Mark Kamrath
University of Central Florida

American Literature I

For some twenty-five years, from the close of World War II through the 1960s ... a certain evolutionary literary coherence, even progress, was presumed to be demonstrable, as instructors and critics located in prose and poetry the growing expressions of democratic consciousness and of such values as individualism and self-reliance. . . . This postwar epoch in American literary study, however, began to undergo major revaluation in the 1970s, when scholars pointed out that the canonical texts thought to constitute American literature excluded the cultural record of indigenous peoples, ethnic and minority groups, women, and non- Anglo colonial powers.... Suffice it to say that for the past twenty- five years, every term in the title of this essay and every ramifying subcategory has undergone dynamic, radical change.

Cecelia Tichi, "American Literary Studies to the Civil War" in Redrawing the Boundaries (1992)


As the above passage indicates, the canon and teaching of early American literature are undergoing fundamental "radical change."  This course is designed to introduce you to a wide variety of literature from the period of colonization to the mid-19th century, including works representing some of the diverse ethnic and racial strands of our literary heritage as well as texts by women writers frequently excluded from literary collections.  Naturally, we will become familiar with the historical and cultural circumstances surrounding the production of a given piece of literature, and also explore the development and expression of some fundamental ideas--assumptions, myths, and beliefs--that still influence the ways Americans think about themselves and their society.  In addition to examining the historical and ideological contexts of a range of prose, poetry, and fictional works, we will closely examine their aesthetic dimensions and practice ways of identifying variant themes and rhetorical strategies.

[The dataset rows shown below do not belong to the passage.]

phosphatidylcholine biosynthesis IV

Organism: Zea mays Oh7B
Source: MaizeGDB_E2P2_Oh7B E2P2 pathway table (computationally predicted pathway/genome database)

Identifier: PWY4FS-4
Pathway class: Phosphatidylcholine Biosynthesis
Evidence in the reference record: experimental
References: PMID 7998981, 16666464, 16666397

Summary (from the reference record of this pathway):
Phosphatidylcholine is one of the major constituents of membrane phospholipids (see superpathway of phospholipid biosynthesis II (plants)). The phosphatidylcholine biosynthetic pathways vary among different organisms. There are at least four alternative routes have been reported in plants. Two additional routes were reported in animals[PMID 438165] and bacteria[PMID 10858449]. 1) The Kennedy pathway (phosphatidylcholine biosynthesis I) depends on choline kinase and on the availability of choline. 2) The second pathway (phosphatidylcholine biosynthesis II) depends on three consecutive N-methylation steps that are carried out on phospho-bases, phosphoethanolamine, phospho-N-methylethanolamine, and phospho-N-dimethylethanolamine. 3) The third pathway (phosphatidylcholine biosynthesis IV) depends on an initial N-methylation with phospho-base phosphoethanolamine, and followed by two downstream N-methylations on phosphatidyl-bases, phosphatidyl-N-methylethanolamine and phosphatidyl-N-dimethylethanolamine. In plants, phosphatidyl-N-methylethanolamine is believed to be derived from CDP-methylethanolamine, whereas in animals, it is a direct methylation product from phosphatidylethanolamine[PMID 438165]. 4) The forth pathway (depicted here) depends on two N-methylations with phospho-base phosphoethanolamine and phospho-N-methylethanolamine, followed by a downstream N-methylation on phosphatidyl-base phosphatidyl-N-dimethylethanolamine. Radio tracer experiments with crude cell extracts suggested such a pathway in carrot[PMID 16666464] and in olive[PMID 7998981].

Steps:
1. S-adenosyl-L-methionine + O-phosphoethanolamine => H+ + S-adenosyl-L-homocysteine + N-methylethanolamine phosphate (EC 2.1.1.103; 2.1.1.103-RXN)
   enzyme: phosphoethanolamine N-methyltransferase, encoded by Zm00038ab047390, Zm00038ab111390, Zm00038ab150760, Zm00038ab158980, Zm00038ab225980, Zm00038ab301420, Zm00038ab349420, Zm00038ab354200, Zm00038ab369360, Zm00038ab376220
2. S-adenosyl-L-methionine + N-methylethanolamine phosphate => H+ + N-dimethylethanolamine phosphate + S-adenosyl-L-homocysteine (EC 2.1.1.103; RXN-5642)
   no enzyme is linked to this step in the database
3. H+ + N-dimethylethanolamine phosphate + CTP => CDP-N-dimethylethanolamine + diphosphate (EC 2.7.7; RXN4FS-3)
   no enzyme is linked to this step in the database
4. CDP-N-dimethylethanolamine + a 1,2-diacyl-sn-glycerol => a phosphatidyl-N-dimethylethanolamine + CMP + H+ (EC 2.7.8; RXN4FS-4)
   no enzyme is linked to this step in the database
5. S-adenosyl-L-methionine + a phosphatidyl-N-dimethylethanolamine => a phosphatidylcholine + S-adenosyl-L-homocysteine + H+ (EC 2.1.1.71; RXN4FS-2)
   enzyme: phosphatidyl-N-methylethanolamine N-methyltransferase, encoded by Zm00038ab187160

Genes (11): Zm00038ab047390, Zm00038ab111390, Zm00038ab150760, Zm00038ab158980, Zm00038ab225980, Zm00038ab301420, Zm00038ab349420, Zm00038ab354200, Zm00038ab369360, Zm00038ab376220, Zm00038ab187160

This entire process will necessarily ask you--and me--to be open to a variety of intellectual and pedagogical perspectives, to be "active learners."  Thus, beyond being invited to relate readings and discussion to your past and present life experiences and to mark up the margins of your anthology, we will seek to create an environment which is collaborative, which values both self- learning and the communal construction of knowledge.


The Heath Anthology of American Literature, 3rd ed., vol 1, Paul Lauter et al. (New York: D. C. Heath & Co, 1997).

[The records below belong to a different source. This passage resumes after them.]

# Propanoate metabolism - Clostridium perfringens ATCC 13124
KEGG pathway cpf00640
Organism: Clostridium perfringens ATCC 13124 (Prokaryotes > Bacteria > Clostridia > Clostridium)
Class: Metabolism > Carbohydrate metabolism

Reactions:
Propanoyl-CoA <=> Propenoyl-CoA. Electron-transferring flavoprotein + Propanoyl-CoA <=> Reduced electron-transferring flavoprotein + Propenoyl-CoA (R04432, EC 1.3.8.1). Catalysed by butyryl-CoA dehydrogenase: CPF_0092, bcd (CPF_2584).
Propanoyl phosphate <=> Propanoyl-CoA. Propanoyl-CoA + Orthophosphate <=> Propanoyl phosphate + CoA (R00921, EC 2.3.1.8). Catalysed by phosphate acetyltransferase: pta (CPF_1978).
2-Oxobutanoate <=> Propanoyl-CoA. 2-Oxobutanoate + CoA <=> Propanoyl-CoA + Formate (R06987, EC 2.3.1.54). Catalysed by formate C-acetyltransferase: pfl (CPF_1356).
Propanoate <=> Propanoyl-CoA. Acetyl-CoA + Propanoate <=> Acetate + Propanoyl-CoA (R00928, EC 2.8.3.1). Catalysed by propionate CoA-transferase: CPF_0091.
Propanoate <=> Propanoyl phosphate. ATP + Propanoate <=> ADP + Propanoyl phosphate (R01353, EC 2.7.2.1). Catalysed by acetate kinase: ackA (CPF_0208), ackA (CPF_1977).
Acetyl-CoA => Malonyl-CoA. ATP + Acetyl-CoA + HCO3- <=> ADP + Orthophosphate + Malonyl-CoA (R00742, EC 6.4.1.2). Catalysed by acetyl-CoA carboxylase, biotin carboxylase subunit: accC (CPF_1330); acetyl-CoA carboxylase carboxyl transferase subunit alpha: accA (CPF_1332); acetyl-CoA carboxylase carboxyl transferase subunit beta: accD (CPF_1331); acetyl-CoA carboxylase biotin carboxyl carrier protein: accB (CPF_1328).
2-Hydroxybutanoic acid <=> 2-Oxobutanoate. 2-Hydroxybutanoic acid + NAD+ <=> 2-Oxobutanoate + NADH + H+ (R01000, EC 1.1.1.27). Catalysed by L-lactate dehydrogenase: ldh (CPF_0098).
Glycerone phosphate => Methylglyoxal. Glycerone phosphate <=> Methylglyoxal + Orthophosphate (R01016, EC 4.2.3.3). Catalysed by methylglyoxal synthase: mgsA (CPF_1265).
Hydroxyacetone => Propane-1,2-diol. Propane-1,2-diol + NAD+ <=> Hydroxyacetone + NADH + H+ (R10717, EC 1.1.1.6). Catalysed by glycerol dehydrogenase: gldA (CPF_0094).
Propane-1,2-diol <=> (S)-Lactaldehyde. Propane-1,2-diol + NAD+ <=> (S)-Lactaldehyde + NADH + H+ (R02257, EC 1.1.1.77). Catalysed by lactaldehyde reductase: fucO (CPF_1046).
(S)-Lactaldehyde <=> Methylglyoxal. (S)-Lactaldehyde + NAD+ <=> Methylglyoxal + NADH + H+ (R10715, EC 1.1.1.6). Catalysed by glycerol dehydrogenase: gldA.
Propanal => Propane-1-ol. Propane-1-ol + NAD+ <=> Propanal + NADH + H+ (R02377, EC 1.1.1.202). Catalysed by 1,3-propanediol dehydrogenase: dhaT (CPF_1180).
(S)-Lactate <=> Lactoyl-CoA. Lactoyl-CoA + Propanoate <=> (S)-Lactate + Propanoyl-CoA (R01449, EC 2.8.3.1). Catalysed by propionate CoA-transferase: CPF_0091.
One subsystem of EMBL GEMs Demetria terragena DSM 11295, a genome-scale metabolic model of Demetria terragena DSM 11295: 11 reactions and 14 genes.
The model file names no subsystems; reactions are grouped by the subsystem or pathway that their identifiers have in BiGG, VMH, KEGG or MetaCyc.

1. Alanyl aminopeptidase (cys-gly), EC 3.4.13.18
   Cys-Gly + H2O => L-Cysteine + Glycine  (cytosol)
   Genes: WP_018156219.1 or WP_018156446.1

2. Cysteine synthase  Thiosulfate, EC 2.5.1.47, 2.5.1.49, 4.2.99.8
   O-Acetyl-L-serine + Reduced thioredoxin + Thiosulfate <=> Acetate + L-Cysteine + H+ + Sulfite + Oxidized thioredoxin  (cytosol)
   Genes: WP_018157842.1

3. Cysteine Desulfhydrase, EC 4.4.1.8
   L-Cysteine + H2O => Hydrogen sulfide + Ammonium + Pyruvate  (cytosol)
   Genes: WP_018157608.1

4. Cysteine synthase, EC 2.5.1.65
   O-Acetyl-L-serine + Hydrogen sulfide => Acetate + L-Cysteine + H+  (cytosol)
   Genes: WP_018157842.1 or WP_026180936.1 or WP_083915426.1

5. Cysteine synthase, EC 2.5.1.47, 2.5.1.65
   O-Acetyl-L-serine + Hydrogen sulfide => Acetate + L-Cysteine  (cytosol)
   Genes: WP_018157842.1

6. Sulfate adenyltransferase, EC 2.7.7.4
   ATP + GTP + H2O + Sulfate => Adenosine 5'-phosphosulfate + GDP + Phosphate + Diphosphate  (cytosol)
   Genes: WP_018156916.1 or (WP_018157753.1 and WP_018157754.1)

7. Adenylyl-sulfate kinase, EC 2.7.1.25
   Adenosine 5'-phosphosulfate + ATP => ADP + H+ + 3'-Phosphoadenylyl sulfate  (cytosol)
   Genes: WP_018156644.1 or (WP_018157753.1 and WP_018157754.1)

8. Phosphoadenylyl-sulfate reductase (thioredoxin), EC 1.8.4.8
   3'-Phosphoadenylyl sulfate + Reduced thioredoxin => 2 H+ + Adenosine 3',5'-bisphosphate + Sulfite + Oxidized thioredoxin  (cytosol)
   Genes: WP_018157553.1 or WP_018157755.1

9. 3',5'-bisphosphate nucleotidase, EC 3.1.3.7
   H2O + Adenosine 3',5'-bisphosphate => AMP + Phosphate  (cytosol)

10. Serine O-acetyltransferase, EC 2.3.1.30
   Acetyl-CoA + L-Serine <=> O-Acetyl-L-serine + CoA  (cytosol)
   Genes: WP_018157843.1

11. O-acetyl-L-serine sulfhydrylase, EC 2.5.1.47
   O-Acetyl-L-serine + Thiosulfate => Acetate + S-Sulfo-L-cysteine  (cytosol)
   Genes: WP_018156608.1 or WP_018157842.1

Genes: WP_018156644.1, WP_018157753.1, WP_018157754.1, WP_018157842.1, WP_018156219.1, WP_018156446.1, WP_018157608.1, WP_026180936.1, WP_083915426.1, WP_018157553.1, WP_018157755.1, WP_018156916.1, WP_018157843.1, WP_018156608.1

Subsystem: Cysteine Metabolism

1.) Participation: 10% of grade.
Small and large group exercises and discussion are central to this course.  Simply being in class and listening will earn you a "C' for this part of the course.  Active participation or improvement in this area will earn you a higher grade as will the thoughtful questions and answers.  Participation in small group exercises, the Quaker meeting, panel discussions, and other such activities are opportunities for you demonstrate your interest in, and knowledge of, the material.

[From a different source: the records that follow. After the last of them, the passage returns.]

A KEGG organism pathway
Organism: Saccharomyces paradoxus (Eukaryotes > Fungi > Ascomycetes > Saccharomycetes)

Genes:
* SPAR_B03780: Ssh1 [K10956]
* SPAR_L03880: Sec61 [K10956]
* SPAR_E00900: uncharacterized protein [K09481]
* SPAR_E01650: uncharacterized protein [K09481]
* SPAR_D03030: Sss1 [K07342]
* SPAR_P01760: Sec62 [K12275]
* SPAR_O03700: Sec63 [K09540]
* SPAR_J01880: Ost1 [K12666]
* SPAR_M02650: Swp1 [K12667]
* SPAR_O02370: Ost2 [K12668]
* SPAR_M01080: Ost6 [K12669]
* SPAR_O02210: Ost3 [K12669]
* SPAR_E00680: Wbp1 [K12670]
* SPAR_G00340: uncharacterized protein [K12691]
* SPAR_G02120: Stt3 [K07151; EC 2.4.99.18]
* SPAR_G02080: Cwh41 [K01228; EC 3.2.1.106]
* SPAR_O01180: Sil1 [K14001]
* SPAR_K01370: Lhs1 [K09486]
* SPAR_J01660: Kar2 [K09490; EC 5.6.1.10]
* SPAR_J01300: Jem1 [K09523]

The pathway described above: Protein processing in endoplasmic reticulum - Saccharomyces paradoxus
KEGG pathway spao04141
Class: Genetic Information Processing > Folding, sorting and degradation

The endoplasmic reticulum (ER) is a subcellular organelle where proteins are folded with the help of lumenal chaperones. Newly synthesized peptides enter the ER via the sec61 pore and are glycosylated. Correctly folded proteins are packaged into transport vesicles that shuttle them to the Golgi complex. Misfolded proteins are retained within the ER lumen in complex with molecular chaperones. Proteins that are terminally misfolded bind to BiP and are directed toward degradation through the proteasome in a process called ER-associated degradation (ERAD). Accumulation of misfolded proteins in the ER causes ER stress and activates a signaling pathway called the unfolded protein response (UPR). In certain severe situations, however, the protective mechanisms activated by the UPR are not sufficient to restore normal ER function and cells die by apoptosis.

2.) Course Portfolios, which consists of quizzes, reading journals, etc.: 25% of grade.
Reading is an active and engaged dialogue with the text, and frequently involves the use of a pen or pencil to note reactions, jot down questions, or to simply underline something and say "amen."  It involves an awareness of one's "inner dialogue," i.e., of your personal response to the text as well as your insights about the ways texts relate to one another, the period in which they were produced, or even events and issues in our own time.  In terms of journaling, then, I am looking for an informal 1-2 page response to the reading (whether it is assigned by me, your peers, or is of your own choosing). I do not want mere summaries of the works, but I am looking for detailed, specific explanations of your thoughts with an emphasis on using evidence (quoted material) from the text.  I will frequently raise specific issues or problems for you to look for in upcoming readings, and for the sake of variety we will sometimes exchange journals or write for a different audience, e.g., a member of the class. Journal entries will usually be collected after each class period (unless otherwise noted), and returned with informal comments at the end of the week; all jounrals, quizzes, etc. will be formally evaluated as part of a portfolio two times during the course,of the semester.  Regular, thorough, and insightful journals will generally earn an "A!' while habitually missing, late, or incomplete entries will lower your grade.  (Note: I will ask that the content of these journals be integrated into brief essays concerning the various sections in our reading schedule).  Finally, we will occasionally have a quiz on various terms or concepts related to the study of early American literature, e.g., late Enlightenment, transcendentalism, etc.  Such quizzes will be part of your portfolio grades.

If you are uncertain during the course of the semester about how you are doing with this aspect of the course, please stop by and see me during office hours.

3.) Short Paper: 20% of grade.
This paper should be a 5-6 page typed essay on a topic of your choice, i.e., a text or texts from the anthology not assigned in the syllabus and which relates to, or develops, some idea or issue we discussed in class. Paper proposal required.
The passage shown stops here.